## SUPPLIED RECORDS
Lactobacillus ruminis strain PEL65 (Tjmoutinho/Lactobacillus): Exchange and demand reactions
Organism: Ligilactobacillus ruminis
85 reactions.

Boundary reactions, extracellular, both ways: L-methionine R-oxide; Pb; Glycine; H+; L-alanylglycine; ala-L-Thr-L; ala-L-glu-L; Salicin; Cd2+; GLUM; D-Fructose; Glycerol-3-phosphate; H2O; Cu2+; D-Mannitol; Cys-Gly; NH3; Fe2+; Maltose; Glycerol; Gly-Met; Phosphate; L-Methionine; Zn2+; ala-L-asp-L; Sucrose; Dulcose; Gly-Phe; D-Serine; L-Serine; D-Methionine; N-Acetyl-D-glucosamine; Gly-Cys; Ursin; XAN; Gly-Gln; Allantoin; Riboflavin; Sorbitol; D-Alanine; Cytosine; Mg; D-Mannose; Thiamin; L-Lysine; Gly-Tyr; fe3; Na+; Mn2+; L-Methionine S-oxide; Hg2+; Ala-Leu; gly-asp-L; D-Glucose; TRHL; HYXN; gly-pro-L; Gly-Leu; BIOT; O2; gly-glu-L; Ala-Gln; Uracil; met-L-ala-L; gly-asn-L; K+; Ala-His; CELB; CO2; ocdca; L-Valine; Folate; Menaquinone 7; Spermidine; Sulfate; Ca2+; Heme; Lanosterol; Cl-; Co2+; Cobinamide; L-Tryptophan; PAN; L-Isoleucine.
Boundary reactions, cytosol, both ways: Biomass.
- pmet_HMR_9491 [cytosol] + 2.41546e-07 prot_O43255 [peroxisome] → [protein]-N-ubiquityllysine [cytosol] + AMP [cytosol] + PPi [cytosol]. (No147), no gene assigned.
- pmet_HMR_9491 [cytosol] + 2.41546e-07 prot_Q9H4P4 [peroxisome] → [protein]-N-ubiquityllysine [cytosol] + AMP [cytosol] + PPi [cytosol]. (No148), no gene assigned.
- pmet_HMR_9491 [cytosol] + 2.41546e-07 prot_P41226 [peroxisome] → [protein]-N-ubiquityllysine [cytosol] + AMP [cytosol] + PPi [cytosol]. (No149), no gene assigned.
- pmet_HMR_9491 [cytosol] + 8.16993e-05 prot_Q96LR5 [peroxisome] → [protein]-N-ubiquityllysine [cytosol] + AMP [cytosol] + PPi [cytosol]. (No150), no gene assigned.
- pmet_HMR_9491 [cytosol] + 2.41546e-07 prot_P53804 [peroxisome] → [protein]-N-ubiquityllysine [cytosol] + AMP [cytosol] + PPi [cytosol]. (No151), no gene assigned.
- pmet_HMR_9491 [cytosol] + 2.41546e-07 prot_A6NNE9 [peroxisome] → [protein]-N-ubiquityllysine [cytosol] + AMP [cytosol] + PPi [cytosol]. (No152), no gene assigned.
- pmet_HMR_9491 [cytosol] + 2.41546e-07 prot_Q969M7 [peroxisome] → [protein]-N-ubiquityllysine [cytosol] + AMP [cytosol] + PPi [cytosol]. (No153), no gene assigned.
- pmet_HMR_9491 [cytosol] + 8.16993e-05 prot_P60604 [peroxisome] → [protein]-N-ubiquityllysine [cytosol] + AMP [cytosol] + PPi [cytosol]. (No154), no gene assigned.
- pmet_HMR_9491 [cytosol] + 2.41546e-07 prot_O60260 [peroxisome] → [protein]-N-ubiquityllysine [cytosol] + AMP [cytosol] + PPi [cytosol]. (No155), no gene assigned.
- pmet_HMR_9491 [cytosol] + 8.16993e-05 prot_P68036 [peroxisome] → [protein]-N-ubiquityllysine [cytosol] + AMP [cytosol] + PPi [cytosol]. (No156), no gene assigned.
- pmet_HMR_9491 [cytosol] + 2.41546e-07 prot_Q8ND25 [peroxisome] → [protein]-N-ubiquityllysine [cytosol] + AMP [cytosol] + PPi [cytosol]. (No157), no gene assigned.
- pmet_HMR_9491 [cytosol] + 0.0450207 prot_P62256 [peroxisome] → [protein]-N-ubiquityllysine [cytosol] + AMP [cytosol] + PPi [cytosol]. (No158), no gene assigned.
- pmet_HMR_9491 [cytosol] + 2.41546e-07 prot_Q6VVB1 [peroxisome] → [protein]-N-ubiquityllysine [cytosol] + AMP [cytosol] + PPi [cytosol]. (No159), no gene assigned.
- pmet_HMR_9491 [cytosol] + 2.41546e-07 prot_Q8WVZ7 [peroxisome] → [protein]-N-ubiquityllysine [cytosol] + AMP [cytosol] + PPi [cytosol]. (No160), no gene assigned.
- pmet_HMR_9491 [cytosol] + 2.41546e-07 prot_Q8IUQ4 [peroxisome] → [protein]-N-ubiquityllysine [cytosol] + AMP [cytosol] + PPi [cytosol]. (No161), no gene assigned.
- pmet_HMR_9491 [cytosol] + 2.41546e-07 prot_Q9UPN9 [peroxisome] → [protein]-N-ubiquityllysine [cytosol] + AMP [cytosol] + PPi [cytosol]. (No162), no gene assigned.
- pmet_HMR_9491 [cytosol] + 2.41546e-07 prot_Q96AX9 [peroxisome] → [protein]-N-ubiquityllysine [cytosol] + AMP [cytosol] + PPi [cytosol]. (No163), no gene assigned.
- pmet_HMR_9491 [cytosol] + 2.41546e-07 prot_Q9NS56 [peroxisome] → [protein]-N-ubiquityllysine [cytosol] + AMP [cytosol] + PPi [cytosol]. (No164), no gene assigned.
- pmet_HMR_9491 [cytosol] + 2.41546e-07 prot_Q9NX47 [peroxisome] → [protein]-N-ubiquityllysine [cytosol] + AMP [cytosol] + PPi [cytosol]. (No165), no gene assigned.
- pmet_HMR_9491 [cytosol] + 2.41546e-07 prot_O00308 [peroxisome] → [protein]-N-ubiquityllysine [cytosol] + AMP [cytosol] + PPi [cytosol]. (No166), no gene assigned.
- pmet_HMR_9491 [cytosol] + 2.41546e-07 prot_Q9HCE7 [peroxisome] → [protein]-N-ubiquityllysine [cytosol] + AMP [cytosol] + PPi [cytosol]. (No167), no gene assigned.
- pmet_HMR_9491 [cytosol] + 8.16993e-05 prot_Q9Y385 [peroxisome] → [protein]-N-ubiquityllysine [cytosol] + AMP [cytosol] + PPi [cytosol]. (No168), no gene assigned.
- pmet_HMR_9491 [cytosol] + 2.41546e-07 prot_Q86Y13 [peroxisome] → [protein]-N-ubiquityllysine [cytosol] + AMP [cytosol] + PPi [cytosol]. (No169), no gene assigned.
- pmet_HMR_9491 [cytosol] + 2.41546e-07 prot_O43164 [peroxisome] → [protein]-N-ubiquityllysine [cytosol] + AMP [cytosol] + PPi [cytosol]. (No170), no gene assigned.
- pmet_HMR_9491 [cytosol] + 2.41546e-07 prot_Q06587 [peroxisome] → [protein]-N-ubiquityllysine [cytosol] + AMP [cytosol] + PPi [cytosol]. (No171), no gene assigned.
- pmet_HMR_9491 [cytosol] + 2.41546e-07 prot_Q99942 [peroxisome] → [protein]-N-ubiquityllysine [cytosol] + AMP [cytosol] + PPi [cytosol]. (No172), no gene assigned.
- pmet_HMR_9491 [cytosol] + 2.41546e-07 prot_A8MQ27 [peroxisome] → [protein]-N-ubiquityllysine [cytosol] + AMP [cytosol] + PPi [cytosol]. (No173), no gene assigned.
- pmet_HMR_9491 [cytosol] + 8.16993e-05 prot_A1L167 [peroxisome] → [protein]-N-ubiquityllysine [cytosol] + AMP [cytosol] + PPi [cytosol]. (No174), no gene assigned.
- pmet_HMR_9491 [cytosol] + 2.41546e-07 prot_O00237 [peroxisome] → [protein]-N-ubiquityllysine [cytosol] + AMP [cytosol] + PPi [cytosol]. (No175), no gene assigned.
- pmet_HMR_9492 [cytosol] + 1.90259e-08 prot_Q02790 [peroxisome] → peptidylproline-(omega=180) [cytosol]. (No1), no gene assigned.
- pmet_HMR_9492 [cytosol] + 1.90259e-08 prot_O75344 [peroxisome] → peptidylproline-(omega=180) [cytosol]. (No2), no gene assigned.
- pmet_HMR_9492 [cytosol] + 1.90259e-08 prot_Q9Y680 [peroxisome] → peptidylproline-(omega=180) [cytosol]. (No3), no gene assigned.
- pmet_HMR_9492 [cytosol] + 1.90259e-08 prot_Q9UNP9 [peroxisome] → peptidylproline-(omega=180) [cytosol]. (No4), no gene assigned.
- pmet_HMR_9492 [cytosol] + 1.90259e-08 prot_P62942 [peroxisome] → peptidylproline-(omega=180) [cytosol]. (No5), no gene assigned.
- pmet_HMR_9492 [cytosol] + 1.90259e-08 prot_Q13451 [peroxisome] → peptidylproline-(omega=180) [cytosol]. (No6), no gene assigned.
- pmet_HMR_9492 [cytosol] + 1.90259e-08 prot_Q13356 [peroxisome] → peptidylproline-(omega=180) [cytosol]. (No7), no gene assigned.
- pmet_HMR_9492 [cytosol] + 1.90259e-08 prot_Q00688 [peroxisome] → peptidylproline-(omega=180) [cytosol]. (No8), no gene assigned.
- pmet_HMR_9492 [cytosol] + 1.90259e-08 prot_Q9Y237 [peroxisome] → peptidylproline-(omega=180) [cytosol]. (No9), no gene assigned.
- pmet_HMR_9492 [cytosol] + 1.90259e-08 prot_Q14318 [peroxisome] → peptidylproline-(omega=180) [cytosol]. (No10), no gene assigned.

## THE PROBLEM
In the entries above, find the line holding "- pmet_HMR_9491 [cytosol] + 2.41546e-07 prot_O43164" and the line holding "- pmet_HMR_9491 [cytosol] + 2.41546e-07 prot_Q06587"; print both of them and every line between, exactly, and nothing else.

## SOLUTION TO THIS EXERCISE
- pmet_HMR_9491 [cytosol] + 2.41546e-07 prot_O43164 [peroxisome] → [protein]-N-ubiquityllysine [cytosol] + AMP [cytosol] + PPi [cytosol]. (No170), no gene assigned.
- pmet_HMR_9491 [cytosol] + 2.41546e-07 prot_Q06587 [peroxisome] → [protein]-N-ubiquityllysine [cytosol] + AMP [cytosol] + PPi [cytosol]. (No171), no gene assigned.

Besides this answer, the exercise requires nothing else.